New research shows how brain-like computers could revolutionize blockchain and artificial intelligence

New research shows how brain-like computers could revolutionize blockchain and artificial intelligence

Researchers at the Technische Universitt Dresden in Germany recently published groundbreaking research showing a new material design for neuromorphic computing, a technology that could have game-changing implications for both blockchain and artificial intelligence.

Using a technique called ‘reservoir computing’, the team developed a method for pattern recognition that uses a magnon vortex to perform algorithmic functions almost instantaneously.

Operating principle of a diffusion magnon reservoir. Source: “Pattern recognition in reciprocal space with a magnon dispersion tank”,Nature

Not only did the researchers develop and test the new tank material, but they also demonstrated the potential for neuromorphic computing to run on a standard CMOS chip, something that could upend both blockchain and artificial intelligence (AI).

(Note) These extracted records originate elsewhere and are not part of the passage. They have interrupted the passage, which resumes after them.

Set: HP_MILDLY_REDUCED_LEFT_VENTRICULAR_EJECTION_FRACTION
Species: Homo sapiens
Database: MSigDB 2026.2.Hs, Human Phenotype Ontology
Description: Mildly reduced left ventricular ejection fraction. A small reduction in the fraction of blood pumped from the left ventricle with each cardiac cycle. The normal range in adults is at least 50 percent, and a mild reduction is defined as 40-49 percent. [https://orcid.org/0000-0002-0736-9199, PMID:16376782, PMID:27206819]
Exact source: HP:0012663

Members (7):
ALPK3, C10orf71, DST, KCNJ2, MYZAP, TOP3A, TRIM63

Classical computers, like those that power smartphones, laptops, and most of the world’s supercomputers, use binary transistors that can be turned on or off (expressed as ones or zeros).

Neuromorphic computers use programmable physical artificial neurons to mimic organic brain activity. Instead of processing binaries, these systems send signals through various models of neurons with the added factor of time.

The reason this is important for the fields of blockchain and artificial intelligence in particular is because neuromorphic computers are fundamentally suited for pattern recognition and machine learning algorithms.

Binary systems use Boolean algebra to calculate. For this reason, classical computers go unchallenged when it comes to crunching numbers. However, when it comes to pattern recognition, especially when the data is noisy or missing information, these systems struggle.

This is why classical systems take a significant amount of time to solve complex cryptographic puzzles and why they are wholly unsuitable for situations where incomplete data prevents a mathematically based solution.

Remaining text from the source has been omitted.